John Hess grew old the way journalists are meant to go old, but almost never do. He never stopped stamping on the toes of the powers-that-be, never lost his edge, never got out of harness.

He wrote almost till he dropped, more taken up with the latest outrages of the Bush administration, of the New York Times, of scoundrelly real estate tycoons and self aggrandizing liberals than he did about the boring business of putting food in his mouth. Like many folks who get to be 87 and enjoy working, he reckoned a cupful of fuel ould keep the engine running all month.

A friend of CounterPunch, one of John's favored and grateful outlets in his last years, called to tell us last week that John had keeled over in a faint and was in the Jewish Home on the Upper West side of Manhattan. I called him from Petrolia, here in California, and at first he sounded, as the Irish say, pretty shook.

I had some difficulty making out what he was saying but then he gathered force and soon was pressing me to suggest a publisher for the writings and commentaries he'd done since his splendid, acrid memoir of his life on the New York Times. We chatted a while and a few days later, on Jan 15, we got an email relayed by his children Martha and Peter:

From deepest rehabilitation -- Greetings. I've been too disabled by reality to spread my usual cheer at a time when there's been so much to spread,
i.e. -- Kerik and Gonzales. As Rummy likes to put it, we have to deal with the humankind they gave us.

Onward and upward. Till the next time.

John.

I figured he'd soon be back in action, but it turns out John's race was almost over. We got an email early on Friday from his son Peter saying he died peacefully in his sleep even earlier that day, at the age of 87. Thus he was spared the Inauguration, about which he would have filed one of his inimitably succinct commentaries.

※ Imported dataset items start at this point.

elongase II or III (3-oxotetracosanoyl-CoA) | malonyl-CoA + H+ + docosanoyl-CoA -> CO2 + CoA + 3-oxotetracosanoyl-CoA | endoplasmic reticulum membrane | 2.3.1.199 | KQC42449.1 or KQC43145.1 or KQC45241.1 | -
B-ketoacyl-CoA reductase (3-hydroxytetracosanoyl-CoA) | H+ + 3-oxotetracosanoyl-CoA + NADPH -> NADP(+) + 3-hydroxytetracosanoyl-CoA | endoplasmic reticulum membrane | 1.1.1.330 | KQC45565.1 | -
B-hydroxyacyl-CoA dehydratase (trans-tetracos-2-enoyl-CoA) | 3-hydroxytetracosanoyl-CoA <-> H2O + trans-tetracos-2-enoyl-CoA | endoplasmic reticulum membrane | 4.2.1.134 | KQC43059.1 | -
trans-2-enoyl-CoA reductase (n-C24:0CoA) | H+ + NADPH + trans-tetracos-2-enoyl-CoA -> tetracosanoyl-CoA + NADP(+) | endoplasmic reticulum membrane | 1.3.1.93 | KQC44979.1 | -
elongase III (3-oxohexacosanoyl-CoA) | malonyl-CoA + H+ + tetracosanoyl-CoA -> CO2 + CoA + 3-oxohexacosanoyl-CoA | endoplasmic reticulum membrane | 2.3.1.199 | KQC42449.1 or KQC43145.1 or KQC45241.1 | -
B-ketoacyl-CoA reductase ((S)-3-hydroxyhexacosanoyl-CoA) | H+ + 3-oxohexacosanoyl-CoA + NADPH -> NADP(+) + (S)-3-hydroxyhexacosanoyl-CoA | endoplasmic reticulum membrane | 1.1.1.330 | KQC45565.1 | -
B-hydroxyacyl-CoA dehydratase (trans-hexacos-2-enoyl-CoA) | (S)-3-hydroxyhexacosanoyl-CoA <-> H2O + trans-hexacos-2-enoyl-CoA | endoplasmic reticulum membrane | 4.2.1.134 | KQC43059.1 | -
trans-2-enoyl-CoA reductase (n-C26:0CoA) | H+ + NADPH + trans-hexacos-2-enoyl-CoA -> NADP(+) + hexacosanoyl-CoA | endoplasmic reticulum membrane | 1.3.1.93 | KQC44979.1 | -
stearoyl-CoA desaturase (n-C18:0CoA -> n-C18:1CoA), ER membrane | H+ + stearoyl-CoA + oxygen + NADH -> 2 H2O + NAD + oleoyl-CoA | endoplasmic reticulum membrane | 1.14.19.1 | KQC43926.1 | -
palmitoyl-CoA desaturase (n-C16:0CoA -> n-C16:1CoA), ER membrane | H+ + palmitoyl-CoA + oxygen + NADH -> 2 H2O + palmitoleoyl-CoA(4-) + NAD | endoplasmic reticulum membrane | 1.14.19.1 | KQC43926.1 | -
peroxisomal acyl-CoA thioesterase (16:1) | H2O + palmitoleoyl-CoA(4-) -> CoA + H+ + palmitoleate | peroxisome | 3.1.2.2 | KQC42956.1 | -
peroxisomal acyl-CoA thioesterase (18:1) | H2O + oleoyl-CoA -> CoA + H+ + oleate | peroxisome | 3.1.2.2 | KQC42956.1 | -
acyl-CoA oxidase (palmitoleoyl-CoA) | oxygen + palmitoleoyl-CoA(4-) -> hydrogen peroxide + trans-2,cis-9-hexadecadienoyl-CoA | peroxisome | 1.3.3.6 | KQC44054.1 | -
acyl-CoA oxidase (oleoyl-CoA) | oleoyl-CoA + oxygen -> hydrogen peroxide + trans-2,cis-9-octadecadienoyl-CoA | peroxisome | 1.3.3.6 | KQC44054.1 | -
acetyl-CoA C-acyltransferase (acetyl-CoA) | CoA + acetoacetyl-CoA -> 2 acetyl-CoA | peroxisome | 2.3.1.16 | KQC43355.1 | -
acetyl-CoA C-acyltransferase (butanoyl-CoA) | CoA + 3-oxohexanoyl-CoA -> acetyl-CoA + butanoyl-CoA | peroxisome | 2.3.1.16 | KQC43355.1 | -
peroxisomal acyl-CoA thioesterase (4:0) | H2O + butanoyl-CoA -> CoA + H+ + butyrate | peroxisome | 3.1.2.2 | KQC42956.1 | -
acyl-CoA oxidase (butanoyl-CoA) | oxygen + butanoyl-CoA -> hydrogen peroxide + but-2-enoyl-CoA | peroxisome | 1.3.3.6 | KQC44054.1 | -
acetyl-CoA C-acyltransferase (hexanoyl-CoA) | CoA + 3-oxooctanoyl-CoA -> acetyl-CoA + hexanoyl-CoA | peroxisome | 2.3.1.16 | KQC43355.1 | -
peroxisomal acyl-CoA thioesterase (6:0) | H2O + hexanoyl-CoA -> CoA + H+ + hexanoate | peroxisome | 3.1.2.2 | KQC42956.1 | -
acyl-CoA oxidase (hexanoyl-CoA) | oxygen + hexanoyl-CoA -> hydrogen peroxide + trans-hex-2-enoyl-CoA | peroxisome | 1.3.3.6 | KQC44054.1 | -
acetyl-CoA C-acyltransferase (stearoyl-CoA) | CoA + 3-oxoicosanoyl-CoA -> acetyl-CoA + stearoyl-CoA | peroxisome | 2.3.1.16 | KQC43355.1 | -
acyl-CoA oxidase (octadecanoyl-CoA) | oxygen + stearoyl-CoA -> hydrogen peroxide + trans-octadec-2-enoyl-CoA | peroxisome | 1.3.3.6 | KQC44054.1 | -
peroxisomal acyl-CoA thioesterase | H2O + stearoyl-CoA -> CoA + H+ + stearate | peroxisome | 3.1.2.2 | KQC42956.1 | -
acetyl-CoA C-acyltransferase (icosanoyl-CoA) | CoA + 3-oxodocosanoyl-CoA -> acetyl-CoA + icosanoyl-CoA | peroxisome | 2.3.1.16 | KQC43355.1 | -
acyl-CoA oxidase (icosanoyl-CoA) | oxygen + icosanoyl-CoA -> hydrogen peroxide + trans-icos-2-enoyl-CoA | peroxisome | 1.3.3.6 | KQC44054.1 | -
acetyl-CoA C-acyltransferase (docosanoyl-CoA) | CoA + 3-oxotetracosanoyl-CoA -> acetyl-CoA + docosanoyl-CoA | peroxisome | 2.3.1.16 | KQC43355.1 | -
acyl-CoA oxidase (docosanoyl-CoA) | oxygen + docosanoyl-CoA -> hydrogen peroxide + trans-docos-2-enoyl-CoA | peroxisome | 1.3.3.6 | KQC44054.1 | -
acetyl-CoA C-acyltransferase (cis-tetradec-7-enoyl-CoA) | CoA + 3-oxo-cis-hexadec-9-enoyl-CoA -> acetyl-CoA + cis-tetradec-7-enoyl-CoA | peroxisome | 2.3.1.16 | KQC43355.1 | -
acyl-CoA oxidase (cis-tetradec-7-enoyl-CoA) | oxygen + cis-tetradec-7-enoyl-CoA -> hydrogen peroxide + trans-2,cis-7-tetradecadienoyl-CoA | peroxisome | 1.3.3.6 | KQC44054.1 | -
acetyl-CoA C-acyltransferase (cis-dodec-5-enoyl-CoA) | CoA + 3-oxo-cis-tetradec-7-enoyl-CoA -> acetyl-CoA + cis-dodec-5-enoyl-CoA | peroxisome | 2.3.1.16 | KQC43355.1 | -
acyl-CoA oxidase (cis-dodec-5-enoyl-CoA) | oxygen + cis-dodec-5-enoyl-CoA -> hydrogen peroxide + trans-2,cis-5-dodecadienoyl-CoA | peroxisome | 1.3.3.6 | KQC44054.1 | -
acetyl-CoA C-acyltransferase (cis-dec-3-enoyl-CoA) | CoA + 3-oxo-cis-dodec-5-enoyl-CoA -> acetyl-CoA + cis-dec-3-enoyl-CoA | peroxisome | 2.3.1.16 | KQC43355.1 | -
acetyl-CoA C-acyltransferase (cis-hexadec-7-enoyl-CoA) | CoA + 3-oxo-cis-octadec-9-enoyl-CoA -> acetyl-CoA + cis-hexadec-7-enoyl-CoA | peroxisome | 2.3.1.16 | KQC43355.1 | -
acyl-CoA oxidase (cis-hexadec-7-enoyl-CoA) | oxygen + cis-hexadec-7-enoyl-CoA -> hydrogen peroxide + trans-2,cis-7-hexadecadienoyl-CoA | peroxisome | 1.3.3.6 | KQC44054.1 | -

At 84, his wife Karen --active collaborator in those seignant days and nights when the Two Musketeers took the Food Establishment by storm--survives him.

Whenever I saw John, rare in recent years since we live at opposing edges of this continent he reminded me of the old, green eyeshade days, when the best journalists were bohemian in spirit, parlous in financial stability, knew their way round libraries, back alleys, lobbies, precinct houses, waiting rooms, morgues, corporate balance sheets, wine lists, the Eighteenth Brumaire. They mostly didn't go to roundtables at the Council on Foreign Relations but if they did they could take the striped pant pundits down in a second with a couple of facts and a knowledgeable anecdote. They had real politics and the fire of the great populist muckrakers and hellraisers of an even earlier time.

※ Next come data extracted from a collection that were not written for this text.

Further reactions:
- Succinate <=> Fumarate. Quinone + Succinate <=> Hydroquinone + Fumarate (R02164, EC 1.3.5.1). Catalysed by succinate dehydrogenase iron-sulfur subunit: G7Z12_13760.
- Acetyl-CoA <=> Pyruvate. 2 Reduced ferredoxin + Acetyl-CoA + CO2 + 2 H+ <=> 2 Oxidized ferredoxin + Pyruvate + CoA (R01196, EC 1.2.7.11). Catalysed by 2-oxoglutarate/2-oxoacid ferredoxin oxidoreductase subunit alpha: G7Z12_20595.
- Phosphoenolpyruvate => Oxaloacetate. Orthophosphate + Oxaloacetate <=> H2O + Phosphoenolpyruvate + CO2 (R00345, EC 4.1.1.31). Catalysed by phosphoenolpyruvate carboxylase: ppc (G7Z12_22365).
- Succinate <=> Succinyl-CoA. ATP + Succinate + CoA <=> ADP + Orthophosphate + Succinyl-CoA (R00405, EC 6.2.1.5). Catalysed by succinyl-CoA synthetase alpha subunit: sucD (G7Z12_14085); succinyl-CoA synthetase beta subunit: sucC (G7Z12_14090).
- D-Fructose 1,6-bisphosphate => D-Fructose 6-phosphate. D-Fructose 1,6-bisphosphate + H2O <=> D-Fructose 6-phosphate + Orthophosphate (R00762, EC 3.1.3.11). Catalysed by fructose-1,6-bisphosphatase II: glpX (G7Z12_12730).
- Succinyl-CoA <=> 2-Oxoglutarate. 2 Reduced ferredoxin + Succinyl-CoA + CO2 + 2 H+ <=> 2 Oxidized ferredoxin + 2-Oxoglutarate + CoA (R01197, EC 1.2.7.11, 1.2.7.3). Catalysed by 2-oxoglutarate/2-oxoacid ferredoxin oxidoreductase subunit alpha: G7Z12_20595.
- D-Fructose 6-phosphate => D-Fructose 1,6-bisphosphate. ATP + D-Fructose 6-phosphate <=> ADP + D-Fructose 1,6-bisphosphate (R00756, EC 2.7.1.11). Catalysed by ATP-dependent phosphofructokinase / diphosphate-dependent phosphofructokinase: G7Z12_11120, G7Z12_27335.
- 2-Phospho-D-glycerate <=> Phosphoenolpyruvate. 2-Phospho-D-glycerate <=> Phosphoenolpyruvate + H2O (R00658, EC 4.2.1.11). Catalysed by enolase 1/2/3: eno (G7Z12_22555), eno (G7Z12_37075).
- Phosphoenolpyruvate => Pyruvate. ATP + Pyruvate <=> ADP + Phosphoenolpyruvate (R00200, EC 2.7.1.40). Catalysed by pyruvate kinase: pyk (G7Z12_11135), pyk (G7Z12_27970).
- Hydrogen peroxide => Oxygen. 2 Hydrogen peroxide <=> Oxygen + 2 H2O (R00009, EC 1.11.1.6). Catalysed by catalase: G7Z12_07475.
- Acetyl phosphate <=> Acetyl-CoA. Acetyl-CoA + Orthophosphate <=> CoA + Acetyl phosphate (R00230, EC 2.3.1.8). Catalysed by phosphate acetyltransferase: pta (G7Z12_11125).
- 5,10-Methylenetetrahydrofolate => 5-Methyltetrahydrofolate. 5-Methyltetrahydrofolate + NAD+ <=> 5,10-Methylenetetrahydrofolate + NADH + H+ (R07168, EC 1.5.1.54). Catalysed by methylenetetrahydrofolate reductase (NADH): metF (G7Z12_27415).
- 3-Oxopropanoate => Acetyl-CoA. 3-Oxopropanoate + CoA + NAD+ <=> Acetyl-CoA + CO2 + NADH + H+ (R00705, EC 1.2.1.18, 1.2.1.27). Catalysed by malonate-semialdehyde dehydrogenase (acetylating) / methylmalonate-semialdehyde dehydrogenase: G7Z12_24330.
- 3-Oxopropanoate => Acetyl-CoA. 3-Oxopropanoate + CoA + NADP+ <=> Acetyl-CoA + CO2 + NADPH + H+ (R00706, EC 1.2.1.18). Catalysed by malonate-semialdehyde dehydrogenase (acetylating) / methylmalonate-semialdehyde dehydrogenase: G7Z12_24330.
- (Z)-But-2-ene-1,2,3-tricarboxylate <=> (2S,3R)-3-Hydroxybutane-1,2,3-tricarboxylate. (2S,3R)-3-Hydroxybutane-1,2,3-tricarboxylate <=> (Z)-But-2-ene-1,2,3-tricarboxylate + H2O (R04425, EC 4.2.1.99). Catalysed by aconitate hydratase A / 2-methylisocitrate dehydratase: acnA.
- Isocitrate => Glyoxylate. Isocitrate <=> Succinate + Glyoxylate (R00479, EC 4.1.3.1). Catalysed by isocitrate/methylisocitrate lyase: aceA (G7Z12_08620).
- Pyruvate => Acetyl-CoA. Pyruvate + CoA + NAD+ <=> Acetyl-CoA + CO2 + NADH + H+ (R00209, EC 1.2.1.104). Catalysed by pyruvate dehydrogenase E1 component: aceE (G7Z12_25940), aceE (G7Z12_27035); dihydrolipoyl dehydrogenase: lpdA; pyruvate dehydrogenase E2 component (dihydrolipoyllysine-residue acetyltransferase): sucB (G7Z12_27045).
- Crotonoyl-CoA => Butanoyl-CoA. Butanoyl-CoA + NAD+ <=> Crotonoyl-CoA + NADH + H+ (R01171, EC 1.3.1.44). Catalysed by enoyl-[acyl-carrier protein] reductase / trans-2-enoyl-CoA reductase (NAD+): fabV (G7Z12_36025).
- Crotonoyl-CoA => Butanoyl-CoA. Butanoyl-CoA + NADP+ <=> Crotonoyl-CoA + NADPH + H+ (R09738, EC 1.3.1.86). Catalysed by crotonyl-CoA reductase: ccrA (G7Z12_06470).
- 2-Oxoglutarate => Succinyl-CoA. 2-Oxoglutarate + CoA + NAD+ <=> Succinyl-CoA + CO2 + NADH + H+ (R08549, EC 1.2.1.105). Catalysed by dihydrolipoyl dehydrogenase: lpdA.
- alpha-D-Glucose 6-phosphate <=> beta-D-Fructose 6-phosphate (R02740, EC 5.3.1.9). Catalysed by glucose-6-phosphate isomerase: pgi.
One subsystem of output_orthofinder_from_IAI1 (PaulineGHG/aucomana), a genome-scale metabolic model of an organism or community that the file does not name: 3 reactions and 5 genes.

1. dihydrofolate reductase
   a 7,8-dihydrofolate + NADPH + H+ -> a tetrahydrofolate + NADP+  (cytosol)
   Genes: (EC042_0050) or (EC042_1774)

2. 7,8-dihydropteroate synthase
   (7,8-dihydropterin-6-yl)methyl diphosphate + 4-aminobenzoate -> 7,8-dihydropteroate + diphosphate  (cytosol)
   Genes: EC042_3468 and EC042_4095

3. bifunctional folylpolyglutamate synthase and dihydrofolate synthase
   L-glutamate + ATP + 7,8-dihydropteroate -> H+ + 7,8-dihydrofolate monoglutamate + phosphate + ADP  (cytosol)
   Genes: EC042_2556

Genes: EC042_0050, EC042_1774, EC042_2556, EC042_3468, EC042_4095

Subsystem: tetrahydrofolate biosynthesis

That was John and in this land of some 250 million souls, there are others--not too many, to be sure--who resemble him, dissenters to the end, bloodied but unbowed before the pettiness, ignorance, arrogance and malevolence of power.

Footnote: I'm sad to have had the opportunity to honor, albeit briefly, John Hess in this diary. My somewhat heterodox thoughts on Prince Harry's fancy dress first ran in the print edition of the Nation that went to press last Wednesday.